======== SUPPLIED MATERIAL ========

# Differentially Expressed Proteins In Cerebral Cortex Of R6/2 Vs WT Mice PMID30902619

Organism: Homo sapiens
Source: Enrichr library HDSigDB Human 2021
Set type: gene signatures collected for Huntington's disease research
Resource: https://www.hdinhd.org/

Genes (14):
ATP5F1A, ATP5PD, DLST, DPYSL2, HSPA9, IDH3A, PARK7, PDHX, PRDX2, PRDX3, SOD1, STOML2, TUBB2A, TUBB2B

Study: PMID:30902619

========

# EXERCISE GOAL
Please make your reply exactly the lines from the one containing "Organism: Homo sapiens" through the end of the entries above, and nothing more.

# RESULT
Organism: Homo sapiens
Source: Enrichr library HDSigDB Human 2021
Set type: gene signatures collected for Huntington's disease research
Resource: https://www.hdinhd.org/

Genes (14):
ATP5F1A, ATP5PD, DLST, DPYSL2, HSPA9, IDH3A, PARK7, PDHX, PRDX2, PRDX3, SOD1, STOML2, TUBB2A, TUBB2B

Study: PMID:30902619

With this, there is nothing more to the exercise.